====== Records shown ======
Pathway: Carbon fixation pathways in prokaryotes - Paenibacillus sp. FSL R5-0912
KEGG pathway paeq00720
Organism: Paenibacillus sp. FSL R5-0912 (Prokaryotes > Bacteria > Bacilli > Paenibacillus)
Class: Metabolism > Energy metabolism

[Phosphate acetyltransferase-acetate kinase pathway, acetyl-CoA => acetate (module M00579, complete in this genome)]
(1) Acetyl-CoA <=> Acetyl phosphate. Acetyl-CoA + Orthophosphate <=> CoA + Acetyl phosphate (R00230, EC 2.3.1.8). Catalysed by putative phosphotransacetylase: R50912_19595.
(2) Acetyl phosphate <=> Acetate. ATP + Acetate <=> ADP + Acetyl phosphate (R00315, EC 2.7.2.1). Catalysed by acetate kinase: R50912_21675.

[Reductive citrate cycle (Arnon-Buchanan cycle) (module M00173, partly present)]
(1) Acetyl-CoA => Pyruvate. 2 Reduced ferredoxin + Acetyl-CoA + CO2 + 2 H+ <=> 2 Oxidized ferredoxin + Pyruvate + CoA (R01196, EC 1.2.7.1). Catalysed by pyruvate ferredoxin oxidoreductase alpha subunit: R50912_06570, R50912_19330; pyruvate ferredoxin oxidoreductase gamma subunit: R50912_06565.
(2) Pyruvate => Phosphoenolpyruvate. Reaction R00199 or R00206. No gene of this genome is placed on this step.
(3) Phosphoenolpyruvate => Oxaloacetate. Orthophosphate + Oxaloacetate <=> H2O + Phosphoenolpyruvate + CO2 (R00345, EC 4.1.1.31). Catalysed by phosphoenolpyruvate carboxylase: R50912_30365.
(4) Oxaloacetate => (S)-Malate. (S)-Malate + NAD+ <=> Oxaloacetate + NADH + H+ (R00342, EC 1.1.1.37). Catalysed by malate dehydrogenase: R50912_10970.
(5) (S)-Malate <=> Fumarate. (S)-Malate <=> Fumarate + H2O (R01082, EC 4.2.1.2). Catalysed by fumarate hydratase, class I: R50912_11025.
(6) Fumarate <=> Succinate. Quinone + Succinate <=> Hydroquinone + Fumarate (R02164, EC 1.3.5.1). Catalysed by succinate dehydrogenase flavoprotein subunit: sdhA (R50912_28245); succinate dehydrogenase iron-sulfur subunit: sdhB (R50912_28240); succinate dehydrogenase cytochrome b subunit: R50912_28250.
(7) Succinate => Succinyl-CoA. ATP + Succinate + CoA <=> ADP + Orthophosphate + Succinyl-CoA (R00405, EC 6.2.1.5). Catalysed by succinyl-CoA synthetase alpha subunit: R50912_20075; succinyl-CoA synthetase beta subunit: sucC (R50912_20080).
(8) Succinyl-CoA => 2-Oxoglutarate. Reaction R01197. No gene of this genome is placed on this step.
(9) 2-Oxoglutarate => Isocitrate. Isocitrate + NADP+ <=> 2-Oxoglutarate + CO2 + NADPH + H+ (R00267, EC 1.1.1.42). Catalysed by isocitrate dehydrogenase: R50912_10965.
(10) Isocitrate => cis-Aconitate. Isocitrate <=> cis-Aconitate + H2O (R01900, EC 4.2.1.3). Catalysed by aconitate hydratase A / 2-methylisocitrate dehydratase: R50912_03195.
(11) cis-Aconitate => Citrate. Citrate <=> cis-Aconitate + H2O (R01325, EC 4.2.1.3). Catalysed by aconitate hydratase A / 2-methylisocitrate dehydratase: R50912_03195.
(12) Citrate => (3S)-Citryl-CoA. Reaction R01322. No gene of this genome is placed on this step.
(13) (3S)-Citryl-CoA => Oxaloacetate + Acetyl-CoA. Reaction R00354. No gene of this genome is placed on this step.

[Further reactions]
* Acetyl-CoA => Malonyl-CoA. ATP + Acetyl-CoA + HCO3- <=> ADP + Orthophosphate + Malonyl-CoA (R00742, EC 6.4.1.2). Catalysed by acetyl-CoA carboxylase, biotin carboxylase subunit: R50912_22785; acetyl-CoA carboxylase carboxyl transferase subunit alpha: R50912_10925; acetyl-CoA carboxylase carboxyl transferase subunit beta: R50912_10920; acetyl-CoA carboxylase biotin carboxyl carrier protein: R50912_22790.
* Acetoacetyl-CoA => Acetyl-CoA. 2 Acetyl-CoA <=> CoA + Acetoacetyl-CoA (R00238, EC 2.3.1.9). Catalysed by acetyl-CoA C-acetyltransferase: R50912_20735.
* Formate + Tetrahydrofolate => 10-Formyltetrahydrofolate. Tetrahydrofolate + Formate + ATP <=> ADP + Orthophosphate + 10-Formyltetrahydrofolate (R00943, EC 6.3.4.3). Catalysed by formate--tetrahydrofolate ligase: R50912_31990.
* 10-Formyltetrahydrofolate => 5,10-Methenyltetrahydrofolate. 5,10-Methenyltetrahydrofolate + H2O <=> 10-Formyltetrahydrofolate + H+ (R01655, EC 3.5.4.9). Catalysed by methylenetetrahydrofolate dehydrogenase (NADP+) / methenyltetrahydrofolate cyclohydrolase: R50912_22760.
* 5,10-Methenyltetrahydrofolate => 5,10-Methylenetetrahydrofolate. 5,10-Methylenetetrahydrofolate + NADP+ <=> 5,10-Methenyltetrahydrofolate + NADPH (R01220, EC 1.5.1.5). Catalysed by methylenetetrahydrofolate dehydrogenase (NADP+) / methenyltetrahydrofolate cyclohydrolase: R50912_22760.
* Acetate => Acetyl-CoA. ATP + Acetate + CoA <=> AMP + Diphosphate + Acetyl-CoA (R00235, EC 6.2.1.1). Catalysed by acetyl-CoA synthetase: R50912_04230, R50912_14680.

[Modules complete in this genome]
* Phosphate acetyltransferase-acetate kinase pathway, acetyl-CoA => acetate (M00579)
======
◆ Activity:
Look for the word "NADPH" in the data, then return every line that contains it.

◆ Solution for this task:
(9) 2-Oxoglutarate => Isocitrate. Isocitrate + NADP+ <=> 2-Oxoglutarate + CO2 + NADPH + H+ (R00267, EC 1.1.1.42). Catalysed by isocitrate dehydrogenase: R50912_10965.
* 5,10-Methenyltetrahydrofolate => 5,10-Methylenetetrahydrofolate. 5,10-Methylenetetrahydrofolate + NADP+ <=> 5,10-Methenyltetrahydrofolate + NADPH (R01220, EC 1.5.1.5). Catalysed by methylenetetrahydrofolate dehydrogenase (NADP+) / methenyltetrahydrofolate cyclohydrolase: R50912_22760.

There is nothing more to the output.